In the long-term we need to have a generic and robust method for scheduling tasks on CPUs that allows for periodic rebalancing to remove fragmentation. That will require us to change the architecture of PMC so that each worker is responsible for an entire node and can schedule the tasks appropriately. In the near term we just need to handle the case where all the tasks require the same number of CPUs.

The near-term solution is for the PMC master to keep track of the mapping of each task to a set of physical cores. The master needs to communicate this to the worker so that the worker can call sched_setaffinity(). In addition, the master needs to be able to identify sockets so that it can try to pack a task onto as few sockets as possible (e.g. we don't want half of the threads on one socket and the other half on another socket if they can all fit on one socket).

This solution won't work in cases where there is a mixed workload of tasks of different core counts. For example, if we have a mixture of single core tasks and 8 core tasks on an dual socket machine with 8 cores per socket, then if we bind 8 tasks to CPU0, and 1 task to CPU1, then 1 of the tasks on CPU0 finishes, we have 8 cores free, but they are spread across the two CPUs. In that case, if an 8 core task comes along, we need to defragment the allocation by moving the task from CPU1 to the empty core on CPU0, and bind the 8 core task to CPU1. That involves resetting the affinity of running processes, which is not something that the architecture of PMC will allow.

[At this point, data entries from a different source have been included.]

Amino sugar and nucleotide sugar metabolism - Sphingomonas qomolangmaensis
KEGG pathway sqo00520
Organism: Sphingomonas qomolangmaensis (Prokaryotes > Bacteria > Alphaproteobacteria > Sphingomonas)
Class: Metabolism > Glycan biosynthesis and metabolism

UDP-MurNAc biosynthesis, Fru-6P => UDP-MurNAc (module M00995, complete in this genome)
1) D-Fructose 6-phosphate => D-Glucosamine 6-phosphate. L-Glutamine + D-Fructose 6-phosphate <=> L-Glutamate + D-Glucosamine 6-phosphate (R00768, EC 2.6.1.16). Catalysed by glutamine---fructose-6-phosphate transaminase (isomerizing): glmS (NMP03_01810).
2) D-Glucosamine 6-phosphate <=> alpha-D-Glucosamine 1-phosphate. alpha-D-Glucosamine 1-phosphate <=> D-Glucosamine 6-phosphate (R02060, EC 5.4.2.10). Catalysed by phosphoglucosamine mutase: glmM (NMP03_14870).
3) alpha-D-Glucosamine 1-phosphate => N-Acetyl-alpha-D-glucosamine 1-phosphate. Acetyl-CoA + alpha-D-Glucosamine 1-phosphate <=> CoA + N-Acetyl-alpha-D-glucosamine 1-phosphate (R05332, EC 2.3.1.157). Catalysed by bifunctional UDP-N-acetylglucosamine pyrophosphorylase / glucosamine-1-phosphate N-acetyltransferase: glmU (NMP03_01805).
4) N-Acetyl-alpha-D-glucosamine 1-phosphate => UDP-N-acetyl-alpha-D-glucosamine. UTP + N-Acetyl-alpha-D-glucosamine 1-phosphate <=> Diphosphate + UDP-N-acetyl-alpha-D-glucosamine (R00416, EC 2.7.7.23). Catalysed by bifunctional UDP-N-acetylglucosamine pyrophosphorylase / glucosamine-1-phosphate N-acetyltransferase: glmU.
5) UDP-N-acetyl-alpha-D-glucosamine => UDP-N-acetyl-3-(1-carboxyvinyl)-D-glucosamine. Phosphoenolpyruvate + UDP-N-acetyl-alpha-D-glucosamine <=> UDP-N-acetyl-3-(1-carboxyvinyl)-D-glucosamine + Orthophosphate (R00660, EC 2.5.1.7). Catalysed by UDP-N-acetylglucosamine 1-carboxyvinyltransferase: murA (NMP03_13195).
6) UDP-N-acetyl-3-(1-carboxyvinyl)-D-glucosamine => UDP-N-acetylmuramate. UDP-N-acetylmuramate + NAD+ <=> UDP-N-acetyl-3-(1-carboxyvinyl)-D-glucosamine + NADH + H+ (R03191, EC 1.3.1.98). Catalysed by UDP-N-acetylmuramate dehydrogenase: murB (NMP03_00685). Alternatively: UDP-N-acetylmuramate + NADP+ <=> UDP-N-acetyl-3-(1-carboxyvinyl)-D-glucosamine + NADPH + H+ (R03192, EC 1.3.1.98). Catalysed by UDP-N-acetylmuramate dehydrogenase: murB.

GDP-Man biosynthesis, Fru-6P => GDP-Man (module M01000, complete in this genome)
1) D-Fructose 6-phosphate <=> D-Mannose 6-phosphate. D-Mannose 6-phosphate <=> D-Fructose 6-phosphate (R00772, EC 5.3.1.8). Catalysed by mannose-6-phosphate isomerase: NMP03_08830; mannose-1-phosphate guanylyltransferase / mannose-6-phosphate isomerase: NMP03_01660.
2) D-Mannose 6-phosphate <=> D-Mannose 1-phosphate (R01818, EC 5.4.2.8). Catalysed by phosphomannomutase: NMP03_10015.
3) D-Mannose 1-phosphate <=> GDP-mannose. GTP + D-Mannose 1-phosphate <=> Diphosphate + GDP-mannose (R00885, EC 2.7.7.13). Catalysed by mannose-1-phosphate guanylyltransferase / mannose-6-phosphate isomerase: NMP03_01660.

UDP-GlcA/GalA biosynthesis, UDP-Glc => UDP-GlcA => UDP-GalA (module M00999, complete in this genome)
1) UDP-glucose => UDP-glucuronate. UDP-glucose + H2O + 2 NAD+ <=> UDP-glucuronate + 2 NADH + 2 H+ (R00286, EC 1.1.1.22). Catalysed by UDPglucose 6-dehydrogenase: NMP03_01835, NMP03_14520, NMP03_14750.
2) UDP-glucuronate <=> UDP-D-galacturonate (R01385, EC 5.1.3.6). Catalysed by UDP-glucuronate 4-epimerase: NMP03_01905.

UDP-MurNAc biosynthesis, anhMurNAc => UDP-MurNAc (module M00996, partly present)
1) 1,6-Anhydro-N-acetyl-beta-muramate => N-Acetylmuramic acid 6-phosphate. ATP + 1,6-Anhydro-N-acetyl-beta-muramate + H2O <=> ADP + N-Acetylmuramic acid 6-phosphate (R12755, EC 2.7.1.170). Catalysed by anhydro-N-acetylmuramic acid kinase: NMP03_05075.
2) N-Acetylmuramic acid 6-phosphate => N-Acetylmuramate. Reaction R11785. No gene of this genome is placed on this step.
3) N-Acetylmuramate => N-Acetylmuramic acid alpha-1-phosphate. N-Acetylmuramate + ATP <=> N-Acetylmuramic acid alpha-1-phosphate + ADP (R11024, EC 2.7.1.221). Catalysed by N-acetylmuramate 1-kinase: NMP03_05175.
4) N-Acetylmuramic acid alpha-1-phosphate => UDP-N-acetylmuramate. N-Acetylmuramic acid alpha-1-phosphate + UTP <=> UDP-N-acetylmuramate + Diphosphate (R11025, EC 2.7.7.99). Catalysed by N-acetyl-alpha-D-muramate 1-phosphate uridylyltransferase: NMP03_05170.

UDP-Glc biosynthesis, Glc => UDP-Glc (module M00549, partly present)
1) alpha-D-Glucose => alpha-D-Glucose 6-phosphate. Reaction R01786 or R02189. No gene of this genome is placed on this step.
2) alpha-D-Glucose 6-phosphate <=> D-Glucose 1-phosphate. D-Glucose 1-phosphate <=> alpha-D-Glucose 6-phosphate (R00959, EC 5.4.2.2). Catalysed by phosphoglucomutase: NMP03_14505.
3) D-Glucose 1-phosphate <=> UDP-glucose. UTP + D-Glucose 1-phosphate <=> Diphosphate + UDP-glucose (R00289, EC 2.7.7.9). Catalysed by UTP--glucose-1-phosphate uridylyltransferase: galU (NMP03_01915).

Further reactions
- UDP-glucose <=> UDP-alpha-D-galactose (R00291, EC 5.1.3.2). Catalysed by UDP-glucose 4-epimerase: galE (NMP03_00020).
- UDP-N-acetyl-alpha-D-glucosamine <=> UDP-N-acetyl-D-mannosamine (R00420, EC 5.1.3.14). Catalysed by UDP-N-acetylglucosamine 2-epimerase (non-hydrolysing): wecB (NMP03_01900).
- N-Acetyl-D-glucosamine => N-Acetyl-alpha-D-glucosamine 1-phosphate. N-Acetyl-D-glucosamine + ATP <=> N-Acetyl-alpha-D-glucosamine 1-phosphate + ADP (R08968, EC 2.7.1.162, 2.7.1.-). Catalysed by N-acetylmuramate 1-kinase: NMP03_05175.
- Chitobiose => N-Acetyl-D-glucosamine. Chitobiose + H2O <=> 2 N-Acetyl-D-glucosamine (R00022, EC 3.2.1.52). Catalysed by beta-N-acetylhexosaminidase: NMP03_08015.
- alpha-D-Glucose 6-phosphate <=> beta-D-Fructose 6-phosphate (R02740, EC 5.3.1.9). Catalysed by glucose-6-phosphate isomerase: pgi (NMP03_14850).
- alpha-D-Glucose 6-phosphate <=> D-Fructose 6-phosphate (R13199, EC 5.3.1.9). Catalysed by glucose-6-phosphate isomerase: pgi.
- D-Glucose 1-phosphate <=> CDP-glucose. CTP + D-Glucose 1-phosphate <=> Diphosphate + CDP-glucose (R00956, EC 2.7.7.33). Catalysed by glucose-1-phosphate cytidylyltransferase: rfbF (NMP03_13375).
- 1,4-beta-D-Xylan => D-Xylose. D-Xylose + 1,4-beta-D-Xylan <=> 1,4-beta-D-Xylan + H2O (R01433, EC 3.2.1.37). Catalysed by xylan 1,4-beta-xylosidase: NMP03_02480, NMP03_08135, NMP03_08170.
- Arabinan => L-Arabinose. Arabinan + H2O <=> Arabinan + L-Arabinose (R01762, EC 3.2.1.55). Catalysed by alpha-L-arabinofuranosidase: NMP03_02860.
- D-Mannose => D-Mannose 6-phosphate. Protein N(pi)-phospho-L-histidine + D-Mannose <=> Protein histidine + D-Mannose 6-phosphate (R02630, EC 2.7.1.191). Catalysed by mannose PTS system EIIA component: NMP03_04600.
- D-Fructose => D-Fructose 6-phosphate. ATP + D-Fructose <=> ADP + D-Fructose 6-phosphate (R00760, EC 2.7.1.4). Catalysed by fructokinase: NMP03_04775.

Other genes on the map
- wecC (NMP03_01895): UDP-N-acetyl-D-mannosamine dehydrogenase [K02472; EC 1.1.1.336]
- NMP03_15030: nucleotide sugar dehydrogenase [K02474; EC 1.1.1.136, 1.1.1.-]
- gmd (NMP03_13455): GDP-mannose 4,6-dehydratase [K01711; EC 4.2.1.47]
- NMP03_13460: GDP-mannose 4,6-dehydratase [K22252; EC 1.1.1.135]
- rfbG (NMP03_13380): CDP-glucose 4,6-dehydratase [K01709; EC 4.2.1.45]
- rfbH (NMP03_13385): lipopolysaccharide biosynthesis protein RfbH [K12452; EC 1.17.1.1]
- NMP03_13370: FAD-binding oxidoreductase [K00523; EC 1.17.1.1]
- NMP03_13395: GDP-mannose 4,6-dehydratase [K12454; EC 5.1.3.10]

Modules complete in this genome
- UDP-GlcNAc biosynthesis, prokaryotes, Fru-6P => UDP-GlcNAc (M00909)
- UDP-MurNAc biosynthesis, Fru-6P => UDP-MurNAc (M00995)
- UDP-GlcA/GalA biosynthesis, UDP-Glc => UDP-GlcA => UDP-GalA (M00999)
- GDP-Man biosynthesis, Fru-6P => GDP-Man (M01000)
Target: IGLV11-55
Organism: Homo sapiens
Evidence: text mining, prediction, high-throughput screens or automatic expansion of pathway diagrams; not curated as such by hand
Identifier: A0A075B6I3
Protein name: Probable non-functional immunoglobulin lambda variable 11-55

Text-mined or predicted regulation:
Transcription factors without a cited paper, each regulates transcription of IGLV11-55: CTCF, EGR1 [PAZAR, DoRothEA confidence D]

Intercellular roles and location: cell surface, ecm, extracellular, plasma membrane, secreted
16bestgem Ectocarpus crouaniorum 2c MALE: NADH repair (prokaryotes)
Organism: Ectocarpus crouaniorum
3 reactions and 5 genes.

reaction | equation | compartment | EC | gene rule | PMID
RXN-12753 | NADH + H2O → (S)-NADHX | cytosol | - | - | -
RXN-12754 | NADH + H2O → (R)-NADHX | cytosol | - | - | -
(6R)-6beta-hydroxy-1,4,5,6-tetrahydronicotinamide-adenine-dinucleotide 6-epimerase | (R)-NADHX → (S)-NADHX | cytosol | - | (E_crouaniorum_2c_M_contig5_14221_1 and E_crouaniorum_2c_M_contig5_14220_1) or (E_crouaniorum_2c_M_contig2_5201_1) or (E_crouaniorum_2c_M_contig5_14221_1) or (E_crouaniorum_2c_M_contig42_12705_1 and E_crouaniorum_2c_M_contig4_11637_1) or (E_crouaniorum_2c_M_contig42_12705_1) or (E_crouaniorum_2c_M_contig5_14220_1) | -
Transport, extracellular in Bacillus aquimaris TF 12 TF12
Subsystem of EMBL GEMs Bacillus aquimaris TF 12 TF12, a genome-scale metabolic model of Bacillus aquimaris TF 12 TF12. It holds 36 reactions and 31 genes.
The model file names no subsystems; reactions are grouped by the subsystem or pathway that their identifiers have in BiGG, VMH, KEGG or MetaCyc.

- Acetoacetate [extracellular space] + H+ [extracellular space] <-> Acetoacetate [cytosol] + H+ [cytosol]. Acetoacetate transport via proton symport, encoded by WP_064092002.1.
- Acetaldehyde [extracellular space] <-> Acetaldehyde [cytosol]. Acetaldehyde reversible transport, encoded by spontaneous.
- L-Alanine [extracellular space] + H+ [extracellular space] <-> L-Alanine [cytosol] + H+ [cytosol]. L alanine reversible transport via proton symport, encoded by WP_064093378.1 or WP_064094205.1 or WP_064094357.1.
- L-Alanine [extracellular space] + Sodium [extracellular space] -> L-Alanine [cytosol] + Sodium [cytosol]. Alanine-Sodium symporter, encoded by WP_064094205.1.
- D Arabinose [extracellular space] <-> D Arabinose [cytosol]. D arabinose reversible transport, no gene assigned.
- Butyrate (n-C4:0) [extracellular space] + H+ [extracellular space] <-> Butyrate (n-C4:0) [cytosol] + H+ [cytosol]. Butyrate transport via proton symport, reversible, encoded by WP_064092002.1.
- Benzoate [extracellular space] <-> Benzoate [cytosol]. Benzoate transport (diffusion), encoded by spontaneous.
- 1,5-Diaminopentane [cytosol] + H+ [extracellular space] + L-Lysine [extracellular space] -> H+ [cytosol] + L-Lysine [cytosol] + 1,5-Diaminopentane [extracellular space]. Lysine/Cadaverine antiporter, no gene assigned.
- CO2 [extracellular space] <-> CO2 [cytosol]. CO2 transporter via diffusion, encoded by spontaneous.
- Deoxyadenosine [extracellular space] + H+ [extracellular space] -> Deoxyadenosine [cytosol] + H+ [cytosol]. Deoxyadenosine transport in via proton symport, encoded by WP_064094224.1.
- Deoxycytidine [extracellular space] + H+ [extracellular space] -> Deoxycytidine [cytosol] + H+ [cytosol]. Deoxycytidine transport in via proton symport, encoded by WP_064092315.1 or WP_064094224.1.
- H+ [extracellular space] + D-Lactate [extracellular space] <-> H+ [cytosol] + D-Lactate [cytosol]. D lactate transport via proton symport, encoded by WP_064092011.1.
- ATP [cytosol] + H2O [cytosol] + Deoxyribose [extracellular space] -> ADP [cytosol] + H+ [cytosol] + Phosphate [cytosol] + Deoxyribose [cytosol]. Deoxyribose transport via ABC system, encoded by WP_064092621.1 and WP_064092622.1 and WP_064092623.1 and WP_064092624.1.
- Deoxyuridine [extracellular space] + H+ [extracellular space] -> Deoxyuridine [cytosol] + H+ [cytosol]. Deoxyuridine transport in via proton symport, encoded by WP_064094224.1.
- Ethanolamine [extracellular space] <-> Ethanolamine [cytosol]. Ethanolamine transport via diffusion  extracellular, no gene assigned.
- Glycolate [extracellular space] + H+ [extracellular space] <-> Glycolate [cytosol] + H+ [cytosol]. Glycolate transport via proton symport, reversible, no gene assigned.
- Glycerol [cytosol] <-> Glycerol [extracellular space]. Glycerol transport via channel, encoded by WP_064093418.1.
- Glycine [extracellular space] + H+ [extracellular space] <-> Glycine [cytosol] + H+ [cytosol]. Glycine reversible transport via proton symport, encoded by WP_064094205.1.
- Guanine [extracellular space] + H+ [extracellular space] -> Guanine [cytosol] + H+ [cytosol]. Guanine reversible transport via proton symport, encoded by WP_064091155.1 or WP_064091825.1.
- H2O [extracellular space] <-> H2O [cytosol]. H2O transport via diffusion, encoded by spontaneous.
- Hydrogen sulfide [extracellular space] <-> Hydrogen sulfide [cytosol]. H2St, encoded by spontaneous.
- H+ [extracellular space] + Hypoxanthine [extracellular space] -> H+ [cytosol] + Hypoxanthine [cytosol]. Hypoxanthine reversible transport via proton symport, encoded by WP_064091155.1 or WP_064091825.1.
- Hypoxanthine [extracellular space] <-> Hypoxanthine [cytosol]. Hypoxanthine transport, no gene assigned.
- H+ [extracellular space] + Potassium [extracellular space] -> H+ [cytosol] + Potassium [cytosol]. Potassium reversible transport  via proton symport, encoded by WP_064092387.1 or (WP_064092329.1 and WP_064092387.1).
- Sodium [cytosol] + H+ [extracellular space] -> H+ [cytosol] + Sodium [extracellular space]. Sodium proton antiporter  HNA is 11, encoded by WP_064091659.1 or WP_064092274.1 or WP_064092319.1 or WP_064092834.1 or WP_064092835.1 or WP_064092836.1 or WP_064092837.1 or WP_064092838.1 or WP_064092839.1.
- 2 Sodium [cytosol] + 3 H+ [extracellular space] -> 3 H+ [cytosol] + 2 Sodium [extracellular space]. Sodium proton antiporter (H:NA is 1.5), encoded by WP_064092844.1.
- Ammonium [extracellular space] <-> Ammonium [cytosol]. Ammonia reversible transport, encoded by WP_064092222.1 or spontaneous.
- Nitric oxide [extracellular space] <-> Nitric oxide [cytosol]. NO transport (diffusion), no gene assigned.
- O2 [extracellular space] <-> O2 [cytosol]. O2 transport  diffusion, encoded by spontaneous.
- Sodium [extracellular space] + (R)-Pantothenate [extracellular space] <-> Sodium [cytosol] + (R)-Pantothenate [cytosol]. Pantothenate sodium symporter, encoded by WP_064091280.1.
- H+ [extracellular space] + L-Proline [extracellular space] <-> H+ [cytosol] + L-Proline [cytosol]. L proline reversible transport via proton symport, encoded by WP_064094411.1.
- Sodium [extracellular space] + L-Proline [extracellular space] -> Sodium [cytosol] + L-Proline [cytosol]. Na+/Proline-L symporter, encoded by WP_064094411.1.
- Spermidine [cytosol] + H+ [extracellular space] -> H+ [cytosol] + Spermidine [extracellular space]. Spermidine transport out via proton antiport, encoded by WP_064091731.1.
- H+ [extracellular space] + Succinate [extracellular space] <-> H+ [cytosol] + Succinate [cytosol]. Succinate transport via proton symport, encoded by WP_064091780.1.
- Urea [extracellular space] <-> Urea [cytosol]. Urea transport via facilitate diffusion, no gene assigned.
- H+ [extracellular space] + Uridine [extracellular space] -> H+ [cytosol] + Uridine [cytosol]. Uridine transport in via proton symport, encoded by WP_064092315.1 or WP_064094224.1.

Genes: WP_064092002.1, WP_064093378.1, WP_064094205.1, WP_064094357.1, WP_064094224.1, WP_064092315.1, WP_064092011.1, WP_064092621.1, WP_064092622.1, WP_064092623.1, WP_064092624.1, WP_064093418.1, WP_064091155.1, WP_064091825.1, WP_064092387.1, WP_064092329.1, WP_064091659.1, WP_064092274.1, WP_064092319.1, WP_064092834.1, WP_064092835.1, WP_064092836.1, WP_064092837.1, WP_064092838.1, WP_064092839.1, WP_064092844.1, WP_064092222.1, WP_064091280.1, WP_064094411.1, WP_064091731.1, WP_064091780.1
Organism: Saccharum spontaneum

Inferred computationally, by protein orthology, from the curated rice pathway; names of forms and residue numbers follow that pathway's proteins.

Steps (the source gives no order):

Step 1. isopentenyl-diphosphate delta-isomerase
Inputs: IPPP
Outputs: DMAPP
Location: plastid stroma
Catalyst: isopentenyl-diphosphate delta-isomerase, isopentenyl-diphosphate delta-isomerase activity (EC 5.3.3.2)
Where:
  IPPP = isopentenyl diphosphate(3-)
  DMAPP = prenyl diphosphate
  isopentenyl-diphosphate delta-isomerase = any of Homologues of hydrolase (LOC_OS07G36190.1), Homologues of hydrolase (LOC_OS05G34180.1)
  Homologues of hydrolase (LOC_OS07G36190.1) = any of Sspon.02G0006000-1A, Sspon.02G0006000-3D, Sspon.02G0006000-2C
  Homologues of hydrolase (LOC_OS05G34180.1) = any of Sspon.07G0007940-1A, Sspon.07G0007940-2B
Follows, from another pathway: 1-hydroxy-2-methyl-2-(E)-butenyl 4-diphosphate+NAD(P)H+H+->delta3-isopentenyl-PP+NAD(P)++H2O

Step 2. a trans-polyisoprenyln-PP+delta3-isopentenyl-PP->a trans-polyisoprenyln-PP+diphosphate
Inputs: a trans-polyisoprenyln-PP + IPPP
Outputs: a trans-polyisoprenyln-PP + PPi
Location: plastid stroma
Catalyst: polyprenyl synthetase, transferase activity, transferring alkyl or aryl (other than methyl) groups (EC 2.5, 2.5.1)
Where:
  polyprenyl synthetase = any of Sspon.07G0001290-1A, Sspon.07G0030070-1C

Step 3. di-trans,poly-cis-decaprenylcistransferase
Inputs: a cis,trans-polyisoprenyln-PP + IPPP
Outputs: a cis,trans-polyisoprenyln-PP + PPi
Location: plastid stroma
Catalyst: Sspon.08G0023170-2D, transferase activity, transferring alkyl or aryl (other than methyl) groups (EC 2.5, 2.5.1)

Members (8): Sspon.02G0006000-1A, Sspon.02G0006000-2C, Sspon.02G0006000-3D, Sspon.07G0001290-1A, Sspon.07G0007940-1A, Sspon.07G0007940-2B, Sspon.07G0030070-1C, Sspon.08G0023170-2D

Name of the pathway: Polyisoprenoid biosynthesis
Plant Reactome R-SSP-1119367; GO: isoprenoid biosynthetic process (GO:0008299)

Part of: Secondary metabolism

The long-term solution is to change PMC so that there is 1 MPI rank per host, and use threads to schedule multiple tasks. One thread will be responsible for MPI messaging and one thread will respond to requests and launch threads to execute tasks. This is necessary because MPI doesn't provide any descriptors for select() or poll()--basically, we have to dedicate one thread to listening for messages from the master. This is even more complicated for the rank0, which has to act as both a master and a worker. This design will enable us to have a single thread that controls the resources for the entire node, which will enable us to periodically rebalance the scheduling affinity (since that thread will know about all the running tasks, including their PIDs and required number of cores). It will also enable us to implement other things like work stealing.